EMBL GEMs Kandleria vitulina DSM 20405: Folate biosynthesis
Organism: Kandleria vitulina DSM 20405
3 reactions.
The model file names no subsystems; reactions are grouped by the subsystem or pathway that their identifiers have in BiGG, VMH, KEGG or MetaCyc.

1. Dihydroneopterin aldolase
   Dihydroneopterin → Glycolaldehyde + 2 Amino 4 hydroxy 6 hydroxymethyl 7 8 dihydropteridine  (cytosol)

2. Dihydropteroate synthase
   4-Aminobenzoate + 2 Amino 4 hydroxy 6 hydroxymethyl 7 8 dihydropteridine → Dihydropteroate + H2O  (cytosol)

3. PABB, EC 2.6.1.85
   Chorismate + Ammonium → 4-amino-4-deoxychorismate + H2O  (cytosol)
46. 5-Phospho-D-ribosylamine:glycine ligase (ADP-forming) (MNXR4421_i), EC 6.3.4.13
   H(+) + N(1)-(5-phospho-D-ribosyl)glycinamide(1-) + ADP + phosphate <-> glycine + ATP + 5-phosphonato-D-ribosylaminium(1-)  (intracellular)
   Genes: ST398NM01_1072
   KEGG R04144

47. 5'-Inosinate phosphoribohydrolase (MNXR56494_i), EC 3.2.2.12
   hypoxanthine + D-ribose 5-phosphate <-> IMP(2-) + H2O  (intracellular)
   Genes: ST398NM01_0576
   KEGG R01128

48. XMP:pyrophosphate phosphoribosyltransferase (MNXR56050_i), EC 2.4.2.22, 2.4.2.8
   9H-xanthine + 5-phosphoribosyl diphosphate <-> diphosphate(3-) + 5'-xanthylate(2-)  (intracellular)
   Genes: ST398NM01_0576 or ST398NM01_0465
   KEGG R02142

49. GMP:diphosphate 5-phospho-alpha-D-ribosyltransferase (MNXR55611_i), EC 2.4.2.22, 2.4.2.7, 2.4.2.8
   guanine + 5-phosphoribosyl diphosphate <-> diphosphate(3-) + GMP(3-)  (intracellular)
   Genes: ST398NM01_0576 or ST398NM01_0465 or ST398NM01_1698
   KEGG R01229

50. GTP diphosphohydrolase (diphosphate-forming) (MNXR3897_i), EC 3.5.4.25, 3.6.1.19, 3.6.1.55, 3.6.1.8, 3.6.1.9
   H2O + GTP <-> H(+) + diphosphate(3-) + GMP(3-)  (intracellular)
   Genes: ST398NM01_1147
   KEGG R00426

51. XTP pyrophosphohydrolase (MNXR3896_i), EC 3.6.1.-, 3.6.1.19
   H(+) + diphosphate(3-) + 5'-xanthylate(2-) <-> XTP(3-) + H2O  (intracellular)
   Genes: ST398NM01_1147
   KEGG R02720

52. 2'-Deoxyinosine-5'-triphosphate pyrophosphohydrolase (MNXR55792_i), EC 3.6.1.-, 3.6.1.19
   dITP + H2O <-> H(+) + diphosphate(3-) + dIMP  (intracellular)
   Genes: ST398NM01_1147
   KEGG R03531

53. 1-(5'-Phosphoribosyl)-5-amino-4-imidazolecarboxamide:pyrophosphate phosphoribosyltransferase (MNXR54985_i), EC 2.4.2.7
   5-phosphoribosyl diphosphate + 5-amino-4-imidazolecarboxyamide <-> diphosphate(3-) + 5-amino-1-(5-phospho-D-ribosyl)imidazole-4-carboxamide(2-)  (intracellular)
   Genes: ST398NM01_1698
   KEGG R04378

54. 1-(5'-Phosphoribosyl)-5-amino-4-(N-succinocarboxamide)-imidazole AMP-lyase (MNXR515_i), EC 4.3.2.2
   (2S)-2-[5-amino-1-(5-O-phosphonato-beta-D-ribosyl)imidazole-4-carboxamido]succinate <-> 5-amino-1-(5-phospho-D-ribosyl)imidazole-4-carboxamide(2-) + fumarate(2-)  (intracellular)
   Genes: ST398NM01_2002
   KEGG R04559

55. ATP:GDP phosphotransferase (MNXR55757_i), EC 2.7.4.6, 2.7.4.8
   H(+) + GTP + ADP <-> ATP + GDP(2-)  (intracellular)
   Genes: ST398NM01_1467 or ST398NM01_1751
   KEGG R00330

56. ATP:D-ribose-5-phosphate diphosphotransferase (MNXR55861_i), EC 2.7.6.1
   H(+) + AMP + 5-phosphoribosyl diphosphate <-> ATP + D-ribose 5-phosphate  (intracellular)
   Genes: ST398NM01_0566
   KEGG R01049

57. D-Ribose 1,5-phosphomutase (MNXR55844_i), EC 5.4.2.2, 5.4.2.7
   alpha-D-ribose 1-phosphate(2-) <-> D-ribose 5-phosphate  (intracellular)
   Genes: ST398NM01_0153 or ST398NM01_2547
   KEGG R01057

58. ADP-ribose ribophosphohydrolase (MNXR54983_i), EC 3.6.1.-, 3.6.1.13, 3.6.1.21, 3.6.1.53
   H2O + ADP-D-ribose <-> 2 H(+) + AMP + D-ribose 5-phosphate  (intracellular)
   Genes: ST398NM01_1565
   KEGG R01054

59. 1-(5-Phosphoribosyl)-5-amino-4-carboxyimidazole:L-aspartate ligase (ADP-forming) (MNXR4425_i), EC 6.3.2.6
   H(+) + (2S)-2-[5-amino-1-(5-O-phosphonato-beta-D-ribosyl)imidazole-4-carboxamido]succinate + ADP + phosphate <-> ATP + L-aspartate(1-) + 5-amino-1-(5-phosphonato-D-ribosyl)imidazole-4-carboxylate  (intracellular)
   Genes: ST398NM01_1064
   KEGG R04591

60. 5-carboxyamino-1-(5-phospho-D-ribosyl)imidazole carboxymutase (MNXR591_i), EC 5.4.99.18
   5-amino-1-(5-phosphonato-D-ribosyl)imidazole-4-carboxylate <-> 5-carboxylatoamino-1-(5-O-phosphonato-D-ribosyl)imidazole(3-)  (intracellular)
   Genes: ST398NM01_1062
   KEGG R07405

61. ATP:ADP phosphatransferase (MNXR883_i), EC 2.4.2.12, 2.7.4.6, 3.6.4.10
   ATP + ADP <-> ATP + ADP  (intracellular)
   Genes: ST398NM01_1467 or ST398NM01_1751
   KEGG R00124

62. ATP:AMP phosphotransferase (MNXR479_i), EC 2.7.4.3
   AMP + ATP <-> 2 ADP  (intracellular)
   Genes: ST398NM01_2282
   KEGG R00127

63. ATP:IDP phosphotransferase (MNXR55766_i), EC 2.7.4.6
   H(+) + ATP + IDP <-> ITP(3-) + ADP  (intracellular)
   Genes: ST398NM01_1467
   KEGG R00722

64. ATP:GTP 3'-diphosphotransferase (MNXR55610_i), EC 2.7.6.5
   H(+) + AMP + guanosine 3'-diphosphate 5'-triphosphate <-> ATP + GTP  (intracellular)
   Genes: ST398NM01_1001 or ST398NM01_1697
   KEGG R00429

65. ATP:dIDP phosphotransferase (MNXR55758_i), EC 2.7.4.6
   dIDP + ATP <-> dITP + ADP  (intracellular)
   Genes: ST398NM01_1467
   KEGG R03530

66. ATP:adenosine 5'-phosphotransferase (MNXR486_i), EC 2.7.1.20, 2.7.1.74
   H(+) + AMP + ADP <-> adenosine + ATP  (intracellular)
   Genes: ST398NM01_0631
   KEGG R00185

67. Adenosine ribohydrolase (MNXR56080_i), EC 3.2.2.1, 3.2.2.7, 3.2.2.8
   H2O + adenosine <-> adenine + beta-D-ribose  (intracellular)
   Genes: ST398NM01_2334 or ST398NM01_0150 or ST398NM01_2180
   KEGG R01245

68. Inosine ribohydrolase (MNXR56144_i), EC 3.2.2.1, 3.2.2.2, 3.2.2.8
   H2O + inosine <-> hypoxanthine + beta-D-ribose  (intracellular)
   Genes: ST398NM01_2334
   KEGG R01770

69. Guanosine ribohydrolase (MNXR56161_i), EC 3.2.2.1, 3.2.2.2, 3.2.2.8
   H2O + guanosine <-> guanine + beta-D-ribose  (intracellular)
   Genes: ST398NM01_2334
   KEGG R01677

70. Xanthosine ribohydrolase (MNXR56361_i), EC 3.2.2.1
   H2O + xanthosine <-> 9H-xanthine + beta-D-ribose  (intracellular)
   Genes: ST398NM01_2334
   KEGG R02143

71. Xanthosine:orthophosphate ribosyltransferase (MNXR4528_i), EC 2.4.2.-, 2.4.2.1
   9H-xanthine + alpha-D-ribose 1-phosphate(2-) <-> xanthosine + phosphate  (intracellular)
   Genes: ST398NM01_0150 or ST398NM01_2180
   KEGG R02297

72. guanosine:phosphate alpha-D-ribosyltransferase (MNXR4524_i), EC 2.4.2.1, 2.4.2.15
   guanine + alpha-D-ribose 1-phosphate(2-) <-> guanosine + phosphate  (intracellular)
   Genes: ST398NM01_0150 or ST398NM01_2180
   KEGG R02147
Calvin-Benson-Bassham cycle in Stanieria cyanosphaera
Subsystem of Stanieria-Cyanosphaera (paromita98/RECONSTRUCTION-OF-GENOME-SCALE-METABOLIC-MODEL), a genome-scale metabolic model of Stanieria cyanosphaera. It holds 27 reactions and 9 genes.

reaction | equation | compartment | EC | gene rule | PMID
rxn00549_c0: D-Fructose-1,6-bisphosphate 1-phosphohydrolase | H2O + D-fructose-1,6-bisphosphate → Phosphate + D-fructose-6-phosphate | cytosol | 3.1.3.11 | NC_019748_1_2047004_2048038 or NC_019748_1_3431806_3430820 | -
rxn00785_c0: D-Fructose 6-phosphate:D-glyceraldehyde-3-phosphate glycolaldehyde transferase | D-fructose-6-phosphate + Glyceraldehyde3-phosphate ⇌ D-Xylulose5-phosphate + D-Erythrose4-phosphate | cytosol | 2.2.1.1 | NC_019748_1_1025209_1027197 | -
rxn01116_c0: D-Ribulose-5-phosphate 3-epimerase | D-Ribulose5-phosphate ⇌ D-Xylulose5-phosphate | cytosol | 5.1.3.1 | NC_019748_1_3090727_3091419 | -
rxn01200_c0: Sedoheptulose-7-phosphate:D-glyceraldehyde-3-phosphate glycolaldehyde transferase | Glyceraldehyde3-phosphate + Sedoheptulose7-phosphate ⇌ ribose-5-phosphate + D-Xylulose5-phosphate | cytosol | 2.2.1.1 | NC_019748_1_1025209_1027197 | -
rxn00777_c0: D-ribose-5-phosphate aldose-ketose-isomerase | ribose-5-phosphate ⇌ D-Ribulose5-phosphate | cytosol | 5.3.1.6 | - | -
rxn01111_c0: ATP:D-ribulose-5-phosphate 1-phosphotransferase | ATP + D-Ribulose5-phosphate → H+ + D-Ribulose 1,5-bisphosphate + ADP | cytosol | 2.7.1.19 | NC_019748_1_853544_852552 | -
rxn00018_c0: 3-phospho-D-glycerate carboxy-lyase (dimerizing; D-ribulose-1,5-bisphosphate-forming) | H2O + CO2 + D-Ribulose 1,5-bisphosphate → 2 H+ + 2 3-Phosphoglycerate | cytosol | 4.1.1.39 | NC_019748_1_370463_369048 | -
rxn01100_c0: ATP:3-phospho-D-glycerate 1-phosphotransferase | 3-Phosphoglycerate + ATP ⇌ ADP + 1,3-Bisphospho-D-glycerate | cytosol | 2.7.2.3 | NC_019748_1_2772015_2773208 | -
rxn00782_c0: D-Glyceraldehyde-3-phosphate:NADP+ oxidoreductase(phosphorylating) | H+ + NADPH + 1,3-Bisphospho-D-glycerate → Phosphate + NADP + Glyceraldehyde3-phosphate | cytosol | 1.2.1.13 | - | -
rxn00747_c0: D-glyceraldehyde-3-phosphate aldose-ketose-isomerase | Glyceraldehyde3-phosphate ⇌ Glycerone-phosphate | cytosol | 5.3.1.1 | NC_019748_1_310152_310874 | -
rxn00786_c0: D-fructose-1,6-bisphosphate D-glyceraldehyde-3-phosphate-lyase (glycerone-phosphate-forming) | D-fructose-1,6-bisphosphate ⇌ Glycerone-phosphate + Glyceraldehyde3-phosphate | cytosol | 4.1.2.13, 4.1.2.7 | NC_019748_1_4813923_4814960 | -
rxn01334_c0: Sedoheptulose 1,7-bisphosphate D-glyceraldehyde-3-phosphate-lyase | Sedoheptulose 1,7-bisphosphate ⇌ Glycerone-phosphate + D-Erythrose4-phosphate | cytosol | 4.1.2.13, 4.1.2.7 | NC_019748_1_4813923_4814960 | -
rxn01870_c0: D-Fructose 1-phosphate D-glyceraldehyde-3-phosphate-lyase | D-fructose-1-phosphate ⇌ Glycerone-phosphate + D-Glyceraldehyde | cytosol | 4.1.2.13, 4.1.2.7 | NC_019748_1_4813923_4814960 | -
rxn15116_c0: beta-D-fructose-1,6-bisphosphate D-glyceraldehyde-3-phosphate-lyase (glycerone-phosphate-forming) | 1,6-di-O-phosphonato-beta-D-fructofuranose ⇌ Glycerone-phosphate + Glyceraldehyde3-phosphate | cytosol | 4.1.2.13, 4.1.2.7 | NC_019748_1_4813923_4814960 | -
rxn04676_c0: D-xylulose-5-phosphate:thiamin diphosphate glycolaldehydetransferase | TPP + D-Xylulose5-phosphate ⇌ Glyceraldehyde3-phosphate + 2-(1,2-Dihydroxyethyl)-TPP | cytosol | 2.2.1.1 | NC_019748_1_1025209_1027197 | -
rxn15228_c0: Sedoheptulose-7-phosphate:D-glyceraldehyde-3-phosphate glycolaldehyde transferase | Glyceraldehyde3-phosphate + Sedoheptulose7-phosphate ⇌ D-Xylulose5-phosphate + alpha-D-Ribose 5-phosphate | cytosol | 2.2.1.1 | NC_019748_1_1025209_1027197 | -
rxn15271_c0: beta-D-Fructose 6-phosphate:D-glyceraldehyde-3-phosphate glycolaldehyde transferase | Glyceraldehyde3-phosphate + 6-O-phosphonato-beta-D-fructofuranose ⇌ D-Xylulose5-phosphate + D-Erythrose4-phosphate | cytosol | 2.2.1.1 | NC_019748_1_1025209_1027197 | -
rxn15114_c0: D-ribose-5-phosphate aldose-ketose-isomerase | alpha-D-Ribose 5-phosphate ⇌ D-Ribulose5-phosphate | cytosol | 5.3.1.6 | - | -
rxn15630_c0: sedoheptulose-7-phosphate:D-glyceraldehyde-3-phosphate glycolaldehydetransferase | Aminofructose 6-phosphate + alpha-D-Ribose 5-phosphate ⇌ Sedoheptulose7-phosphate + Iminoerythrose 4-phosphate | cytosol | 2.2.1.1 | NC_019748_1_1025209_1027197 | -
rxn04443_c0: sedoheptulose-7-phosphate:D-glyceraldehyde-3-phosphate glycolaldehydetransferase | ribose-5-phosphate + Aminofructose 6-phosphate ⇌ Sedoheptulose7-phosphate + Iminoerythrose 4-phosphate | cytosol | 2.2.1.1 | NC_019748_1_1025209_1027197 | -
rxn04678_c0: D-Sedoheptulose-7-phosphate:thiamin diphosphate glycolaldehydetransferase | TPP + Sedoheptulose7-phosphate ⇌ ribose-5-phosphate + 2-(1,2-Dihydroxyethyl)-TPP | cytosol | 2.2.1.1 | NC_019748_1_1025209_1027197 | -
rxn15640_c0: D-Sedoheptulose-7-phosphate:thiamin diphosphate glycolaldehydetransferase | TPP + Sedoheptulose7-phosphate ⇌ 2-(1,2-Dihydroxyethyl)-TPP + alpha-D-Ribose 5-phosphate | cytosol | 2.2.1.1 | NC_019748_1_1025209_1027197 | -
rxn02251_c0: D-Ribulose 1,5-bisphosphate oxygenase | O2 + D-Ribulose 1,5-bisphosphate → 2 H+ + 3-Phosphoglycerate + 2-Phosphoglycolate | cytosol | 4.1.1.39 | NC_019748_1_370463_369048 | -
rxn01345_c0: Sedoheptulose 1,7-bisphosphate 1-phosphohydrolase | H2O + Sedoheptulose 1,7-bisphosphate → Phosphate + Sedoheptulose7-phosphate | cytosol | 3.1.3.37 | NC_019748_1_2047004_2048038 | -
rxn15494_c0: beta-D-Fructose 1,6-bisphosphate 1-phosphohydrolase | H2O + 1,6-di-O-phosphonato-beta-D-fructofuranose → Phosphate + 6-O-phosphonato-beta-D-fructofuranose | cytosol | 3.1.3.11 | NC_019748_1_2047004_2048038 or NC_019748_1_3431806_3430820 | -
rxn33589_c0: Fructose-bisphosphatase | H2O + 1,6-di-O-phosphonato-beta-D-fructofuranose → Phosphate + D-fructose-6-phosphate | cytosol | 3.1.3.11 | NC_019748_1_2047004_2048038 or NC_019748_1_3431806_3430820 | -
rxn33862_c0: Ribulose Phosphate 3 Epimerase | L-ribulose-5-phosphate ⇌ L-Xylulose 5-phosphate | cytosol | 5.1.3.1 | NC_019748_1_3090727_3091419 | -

Your objective:
Work out how many lines of the listing above include the word "xanthylate". Reply with nothing but the count.

Answer section:
2